■ **WHAT THE TASK REQUIRES**: Every line in the records below that holds the word "gene" is to be copied.

Top of SUPPLIED ENTRIES

# Methane metabolism - Bacillus rugosus
KEGG pathway bry00680
Organism: Bacillus rugosus (Prokaryotes > Bacteria > Bacilli > Bacillus)
Class: Metabolism > Energy metabolism

## Formaldehyde assimilation, ribulose monophosphate pathway (module M00345, complete in this genome)
1) D-Ribulose 5-phosphate + Formaldehyde <=> D-arabino-Hex-3-ulose 6-phosphate (R05338, EC 4.1.2.43). Catalysed by 3-hexulose-6-phosphate synthase: hxlA (M0696_02000).
2) D-arabino-Hex-3-ulose 6-phosphate <=> D-Fructose 6-phosphate (R05339, EC 5.3.1.27). Catalysed by 6-phospho-3-hexuloisomerase: hxlB (M0696_01995).
3) D-Fructose 6-phosphate => D-Fructose 1,6-bisphosphate. ATP + D-Fructose 6-phosphate <=> ADP + D-Fructose 1,6-bisphosphate (R00756, EC 2.7.1.11). Catalysed by 6-phosphofructokinase 1: pfkA (M0696_14620).
4) D-Fructose 1,6-bisphosphate <=> D-Glyceraldehyde 3-phosphate. D-Fructose 1,6-bisphosphate <=> Glycerone phosphate + D-Glyceraldehyde 3-phosphate (R01068, EC 4.1.2.13). Catalysed by fructose-bisphosphate aldolase, class II: M0696_18875.

## Serine biosynthesis, glycerate-3P => serine (module M00020, complete in this genome)
1) 3-Phospho-D-glycerate => 3-Phosphonooxypyruvate. 3-Phospho-D-glycerate + NAD+ <=> 3-Phosphonooxypyruvate + NADH + H+ (R01513, EC 1.1.1.95). Catalysed by D-3-phosphoglycerate dehydrogenase / 2-oxoglutarate reductase: M0696_10040, serA (M0696_11400).
2) 3-Phosphonooxypyruvate => O-Phospho-L-serine. O-Phospho-L-serine + 2-Oxoglutarate <=> 3-Phosphonooxypyruvate + L-Glutamate (R04173, EC 2.6.1.52). Catalysed by phosphoserine aminotransferase: serC (M0696_05640).
3) O-Phospho-L-serine => L-Serine. O-Phospho-L-serine + H2O <=> L-Serine + Orthophosphate (R00582, EC 3.1.3.3). Catalysed by phosphoserine phosphatase: M0696_14495.

## Coenzyme M biosynthesis (module M00358, partly present)
1) Phosphoenolpyruvate => (2R)-O-Phospho-3-sulfolactate. (2R)-O-Phospho-3-sulfolactate <=> Sulfite + Phosphoenolpyruvate (R07476, EC 4.4.1.19). Catalysed by phosphosulfolactate synthase: M0696_06070.
2) (2R)-O-Phospho-3-sulfolactate => (2R)-3-Sulfolactate. (2R)-O-Phospho-3-sulfolactate + H2O <=> (2R)-3-Sulfolactate + Orthophosphate (R05789, EC 3.1.3.71). Catalysed by 2-phosphosulfolactate phosphatase: M0696_06065.
3) (2R)-3-Sulfolactate => 3-Sulfopyruvate. (2R)-3-Sulfolactate + NAD+ <=> 3-Sulfopyruvate + NADH + H+ (R07136, EC 1.1.1.37). Catalysed by malate dehydrogenase: mdh (M0696_14585).
4) 3-Sulfopyruvate => Sulfoacetaldehyde. Reaction R05774. No gene of this genome is placed on this step.
5) Sulfoacetaldehyde => Coenzyme M. Reaction R09153. No gene of this genome is placed on this step.

## Further reactions
Glycine => L-Serine. 5,10-Methylenetetrahydrofolate + Glycine + H2O <=> Tetrahydrofolate + L-Serine (R00945, EC 2.1.2.1). Catalysed by glycine hydroxymethyltransferase: glyA (M0696_18760).
2-Phospho-D-glycerate <=> Phosphoenolpyruvate. 2-Phospho-D-glycerate <=> Phosphoenolpyruvate + H2O (R00658, EC 4.2.1.11). Catalysed by enolase 1/2/3: eno (M0696_17075).
Oxaloacetate => (S)-Malate. (S)-Malate + NAD+ <=> Oxaloacetate + NADH + H+ (R00342, EC 1.1.1.37). Catalysed by malate dehydrogenase: mdh.
Acetate <=> Acetyl phosphate. ATP + Acetate <=> ADP + Acetyl phosphate (R00315, EC 2.7.2.1). Catalysed by acetate kinase: M0696_14700.
Acetyl phosphate <=> Acetyl-CoA. Acetyl-CoA + Orthophosphate <=> CoA + Acetyl phosphate (R00230, EC 2.3.1.8). Catalysed by phosphate acetyltransferase: pta (M0696_19140).
Acetate <=> Acetyl-CoA. ATP + Acetate + CoA <=> AMP + Diphosphate + Acetyl-CoA (R00235, EC 6.2.1.1). Catalysed by acetyl-CoA synthetase: M0696_14745, acsA (M0696_14805).
D-Fructose 1,6-bisphosphate => D-Fructose 6-phosphate. D-Fructose 1,6-bisphosphate + H2O <=> D-Fructose 6-phosphate + Orthophosphate (R00762, EC 3.1.3.11). Catalysed by fructose-1,6-bisphosphatase II: glpX (M0696_18860); fructose-1,6-bisphosphatase III: fbp (M0696_20445).
L-Serine => 5,10-Methylenetetrahydromethanopterin. L-Serine + 5,6,7,8-Tetrahydromethanopterin <=> 5,10-Methylenetetrahydromethanopterin + Glycine + H2O (R09099, EC 2.1.2.1). Catalysed by glycine hydroxymethyltransferase: glyA.
2-Phospho-D-glycerate <=> 3-Phospho-D-glycerate (R01518, EC 5.4.2.12). Catalysed by 2,3-bisphosphoglycerate-independent phosphoglycerate mutase: gpmI (M0696_17080).
Formate => CO2. Formate + NAD+ <=> H+ + CO2 + NADH (R00519, EC 1.17.1.9). Catalysed by formate dehydrogenase major subunit: fdhF (M0696_06650), fdhF (M0696_13595).
Formaldehyde => Formate. Formaldehyde + NAD+ + H2O <=> Formate + NADH + H+ (R00604, EC 1.2.1.46). Catalysed by glutathione-independent formaldehyde dehydrogenase: fdhA (M0696_20485).
S-(Hydroxymethyl)glutathione => S-Formylglutathione. S-(Hydroxymethyl)glutathione + NAD+ <=> S-Formylglutathione + NADH + H+ (R06983, EC 1.1.1.284). Catalysed by S-(hydroxymethyl)glutathione dehydrogenase / alcohol dehydrogenase: M0696_13425.

## Modules complete in this genome
Serine biosynthesis, glycerate-3P => serine (M00020)
Formaldehyde assimilation, ribulose monophosphate pathway (M00345)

Bottom of SUPPLIED ENTRIES

■ **WRITTEN ANSWER**:
4) 3-Sulfopyruvate => Sulfoacetaldehyde. Reaction R05774. No gene of this genome is placed on this step.
5) Sulfoacetaldehyde => Coenzyme M. Reaction R09153. No gene of this genome is placed on this step.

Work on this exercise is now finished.